I like to be right. We call it an Ironside thing because most of my family is the same way. Ask how to spell a word, and we’re eager to start spelling. Ask a grammar question and we’ve got it covered. We’re rather competitive and hate to be proven wrong. Perhaps that’s why I took the news so well when I found out I was right when I thought cancer was back in my right lung.
Seriously, though, I was glad to have the news because it means we can treat this small problem before it becomes a big one. With my history, I’m a big believer in early detection. Dr. Patel said it’s very good that there’s no cancer showing up anywhere else and that we’ve caught this tumor so early. Although it has grown since the last scan, the tumor is still quite small, which will make radiating it fairly easy. And with the targeted radiation, it’s remarkable how easy and symptom-free the entire process is. Basically, I go lie in a body mold for about 45 minutes for five sessions over a two-week period.
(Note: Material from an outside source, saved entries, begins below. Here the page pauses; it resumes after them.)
Organism: Mus musculus
Source: Gene Ontology annotations
Aspect: cellular component
Evidence codes: EXP inferred from experiment; IBA biological aspect of ancestor; IDA direct assay; IEA electronic annotation; IMP mutant phenotype; ISO sequence orthology; ISS sequence or structural similarity; TAS traceable author statement

The outer, i.e. cytoplasm-facing, lipid bilayer of the mitochondrial envelope.

Genes annotated directly (93):
- 4930550C14Rik (RIKEN cDNA 4930550C14 gene): located in, IDA PMID:30059978; IEA
- Abcb6 (ATP-binding cassette, sub-family B member 6): located in, EXP PMID:17006453; IEA; ISO
- Acacb (acetyl-Coenzyme A carboxylase beta): is active in, IDA PMID:10677481
- Acsl1 (acyl-CoA synthetase long-chain family member 1): is active in, IDA PMID:20620995 | located in, TAS; IEA; ISO
- Acsl4 (acyl-CoA synthetase long-chain family member 4): is active in, ISS; IEA; ISO | located in, ISS; IEA
- Agpat4 (1-acylglycerol-3-phosphate O-acyltransferase 4): is active in, IDA PMID:26417903; IBA
- Aifm1 (apoptosis-inducing factor, mitochondrion-associated 1): located in, TAS PMID:14561754
- Akap1 (A kinase anchor protein 1): located in, EXP PMID:10352013; EXP PMID:24101730; EXP PMID:9182549; TAS; 1 more
- Angel1 (angel homolog 1): is active in, IEA; ISO | located in, ISS; IEA
- Armc12 (armadillo repeat containing 12): located in, IDA PMID:33536340; IEA
- Armcx3 (armadillo repeat containing, X-linked 3): located in, IDA PMID:19304657; EXP PMID:22569362; IEA
- Bak1 (BCL2-antagonist/killer 1): is active in, IBA; ISO | located in, IDA PMID:10950869; IDA PMID:27488021; ISS; IEA; 1 more
- Bax (BCL2-associated X protein): is active in, IBA | located in, IDA PMID:12910269; IDA PMID:12925707; IDA PMID:16227588; ISS; 2 more
- Bcl2 (B cell leukemia/lymphoma 2): is active in, ISS; IBA; ISO | located in, IEA; ISO
- Bcl2l1 (BCL2-like 1): is active in, IBA | located in, IDA (part of heart) PMID:23530063; IEA; ISO
- Bnip1 (BCL2/adenovirus E1B interacting protein 1): is active in, IEA; ISO
- Bnip3 (BCL2/adenovirus E1B interacting protein 3): is active in, IBA; ISO | located in, ISS; IEA; ISO
- Cisd1 (CDGSH iron sulfur domain 1): is active in, IBA | located in, IDA PMID:17376863; IEA; ISO
- Cisd2 (CDGSH iron sulfur domain 2): is active in, IBA | located in, IDA PMID:19451219; IEA
- Cnr1 (cannabinoid receptor 1): located in, EXP PMID:22388959; EXP PMID:25707796; EXP PMID:26671069; EXP PMID:27826249; 2 more
- Coasy (Coenzyme A synthase): is active in, IDA PMID:14514684
- Cpt1a (carnitine palmitoyltransferase 1a, liver): is active in, ISO | located in, TAS; ISS; IEA; ISO
- Cpt1b (carnitine palmitoyltransferase 1b, muscle): located in, TAS PMID:8830050; ISS; IEA
- Cstad (CSA-conditional, T cell activation-dependent protein): located in, IDA PMID:14684732
- Dao (D-amino acid oxidase): colocalizes with, IEA; ISO
- Dele1 (DAP3 binding cell death enhancer 1): is active in, IEA; ISO | located in, ISS; IEA
- Dmpk (dystrophia myotonica-protein kinase): located in, IDA PMID:15684391; IEA; ISO
- Dnm1l (dynamin 1-like): located in, IDA PMID:21149567; IDA PMID:26919426; IDA PMID:29853636; IDA PMID:30059978; 2 more
- Fbxl4 (F-box and leucine-rich repeat protein 4): is active in, IEA; ISO | located in, EXP PMID:38359748; IEA
- Foxo3 (forkhead box O3): located in, IDA PMID:29445193; IEA; ISO
- Fundc1 (FUN14 domain containing 1): is active in, IBA | located in, ISO; ISS; IEA
- Gimap3 (GTPase, IMAP family member 3): located in, IDA PMID:11238997
- Gk2 (glycerol kinase 2): located in, IDA PMID:28852571; IEA
- Gpam (glycerol-3-phosphate acyltransferase, mitochondrial): is active in, IMP PMID:18339309; ISO PMID:17493869 | located in, IEA; ISO
- Hk1 (hexokinase 1): located in, EXP PMID:27374331; EXP PMID:9450953; IEA; ISO
- Hk2 (hexokinase 2): is active in, ISO | located in, ISO; ISS; IEA
- Lpin1 (lipin 1): is active in, IBA | located in, EXP PMID:21397848; IDA PMID:21397848; IEA
- Lrrk2 (leucine-rich repeat kinase 2): located in, IDA PMID:17120249; IEA; ISO
- Mapkap1 (mitogen-activated protein kinase associated protein 1): is active in, ISS; IEA; ISO | located in, ISS; IEA
- Marchf5 (membrane associated ring-CH-type finger 5): is active in, IBA; ISO | located in, ISS; IEA; ISO
- Mavs (mitochondrial antiviral signaling protein): is active in, ISO | located in, TAS; ISS; IEA; ISO
- Mff (mitochondrial fission factor): is active in, IBA | located in, IDA PMID:21149567; IDA PMID:30059978; IEA; ISO
- Mfn1 (mitofusin 1): is active in, IBA | located in, EXP PMID:12759376; IEA; ISS; ISO
- Mgarp (mitochondria localized glutamic acid rich protein): is active in, IBA | located in, IDA PMID:19528298; IEA
- Misfa (mitochondrial sheath formation associated): located in, EXP PMID:35228556; IDA PMID:35228556; IEA
- Mlxip (MLX interacting protein): located in, EXP PMID:11073985; IEA; ISO
- Mtch2 (mitochondrial carrier 2): is active in, IEA; ISO | located in, EXP PMID:15899861; IDA (part of liver) PMID:20436477; IEA
- Mtfr1l (mitochondrial fission regulator 1-like): located in, EXP PMID:36367943; IEA; ISO
- Mtor (mechanistic target of rapamycin kinase): located in, EXP PMID:11930000; IEA; ISO
- Mtx2 (metaxin 2): located in, EXP PMID:10381257; IEA
- Muc20 (mucin 20): located in, ISS
- Nelfb (negative elongation factor complex member B): located in, TAS
- Nipsnap2 (nipsnap homolog 2): located in, ISS; ISO
- Nme3 (NME/NM23 nucleoside diphosphate kinase 3): is active in, ISO | located in, ISS; IEA; ISO
- Ntrk3 (neurotrophic tyrosine kinase, receptor, type 3): located in, TAS
- Pde2a (phosphodiesterase 2A, cGMP-stimulated): is active in, IBA | located in, IDA PMID:28463107; ISS; IEA; ISO
- Pgrmc1 (progesterone receptor membrane component 1): located in, IDA PMID:27599036; IEA
- Pink1 (PTEN induced putative kinase 1): is active in, ISO | located in, ISS; IEA; ISO
- Pld6 (phospholipase D family member 6): is active in, IBA; ISO | located in, IDA PMID:21397847; TAS; IEA; ISO
- Plec (plectin): is active in, IMP PMID:18541706
- Ppp1cc (protein phosphatase 1 catalytic subunit gamma): located in, IDA (part of hepatocyte) PMID:12931191
- Pptc7 (PTC7 protein phosphatase homolog): is active in, IEA; ISO
- Prkn (parkin RBR E3 ubiquitin protein ligase): is active in, IEA; ISO | located in, EXP PMID:11122330; IEA
- Qtrt1 (queuine tRNA-ribosyltransferase catalytic subunit 1): located in, EXP PMID:19414587; IEA
- Rab11fip5 (RAB11 family interacting protein 5 (class I)): located in, ISS; ISO
- Rps6kb1 (ribosomal protein S6 kinase B1): located in, EXP PMID:11493700; IEA
- Sarm1 (sterile alpha and HEAT/Armadillo motif containing 1): located in, IDA (part of brain) PMID:17724133
- Serac1 (serine active site containing 1): located in, IDA PMID:35235340
- Slc25a4 (solute carrier family 25 (mitochondrial carrier, adenine nucleotide translocator), member 4): located in, ISS PMID:18385140
- Slc25a46 (solute carrier family 25, member 46): is active in, IBA | located in, IDA (part of cerebellum) PMID:28376086; IEA; ISS; ISO
- Slc25a47 (solute carrier family 25, member 47): located in, IDA PMID:36804859; IEA
- Slc44a1 (solute carrier family 44, member 1): located in, EXP PMID:19357133; ISS; IEA; ISO
- Slc8a3 (solute carrier family 8 (sodium/calcium exchanger), member 3): located in, IDA PMID:24101730; IEA; ISO
- Smcp (sperm mitochondria-associated cysteine-rich protein): located in, TAS PMID:11940662
- Smim26 (small integral membrane protein 26): located in, ISS; ISO
- Sox10 (SRY (sex determining region Y)-box 10): located in, IDA PMID:19304657; IEA
- Spata19 (spermatogenesis associated 19): located in, IDA PMID:15139970; IEA
- Star (steroidogenic acute regulatory protein): is active in, ISO | located in, ISS; IEA; ISO
- Stard7 (StAR related lipid transfer domain containing 7): is active in, ISO | located in, IDA PMID:32071354; ISS; IEA; ISO
- Sting1 (stimulator of interferon response cGAMP interactor 1): located in, EXP PMID:18559423; IEA; ISO
- Stmp1 (short transmembrane mitochondrial protein 1): located in, IDA PMID:31836654; IEA
- Synj2bp (synaptojanin 2 binding protein): located in, ISS; IEA; ISO; ISO PMID:10357812
- Tomm40 (translocase of outer mitochondrial membrane 40): located in, IDA PMID:28376086; IEA; ISO
- Trabd (TraB domain containing): is active in, IEA; ISO | located in, ISS; IEA; ISO
- Traf3ip3 (TRAF3 interacting protein 3): is active in, ISO | located in, ISS; IEA
- Tspo (translocator protein): is active in, IDA PMID:19552401 | located in, ISO; IEA
- Ufl1 (UFM1 specific ligase 1): is active in, IEA; ISO
- Usp30 (ubiquitin specific peptidase 30): located in, EXP PMID:24513856; ISS; IEA; ISO
- Vat1 (vesicle amine transport 1): is active in, ISS; IBA; ISO; IEA | located in, ISS; IEA; ISO
- Vdac1 (voltage-dependent anion channel 1): is active in, IBA; ISO | located in, EXP PMID:10716730; IEA; ISS; ISO; 2 more
- Vdac3 (voltage-dependent anion channel 3): is active in, IBA | located in, IEA; ISS
- Wasf1 (WASP family, member 1): located in, IDA (part of hepatocyte) PMID:12931191
- Znfx1 (zinc finger, NFX1-type containing 1): is active in, IDA PMID:31685995 | located in, IEA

When I had radiation in August, the only hard part was the pain I had in my shoulders from holding my arms up in the same position so long.
In other (but related) health news, I have frozen shoulder on the right side. It’s a common problem for people with lung issues, and it’s basically what it sounds like. Your shoulder will barely move. I had the same problem in my left shoulder after my lung surgery. You may recall the tales of woe regarding the excruciating physical therapy. If so, you will not be surprised that I put off seeking treatment for as long as possible. I really think the impetus behind my going forward with treatment was the thought that I might need radiation. I figured it would be impossible to get radiation if I couldn’t raise my arm enough to give them a clear shot to my lung. Today, I learned that my thinking was right. (Yes, that’s another right in case you’re keeping score.) The technician said that they could just barely make it work with my range of motion. That range of motion is only possible because of all the therapy I’ve had so far. And in other good news, the new physical therapists – Tennessee Sports Medicine – are much better than my old ones and aren’t hurting me near as much.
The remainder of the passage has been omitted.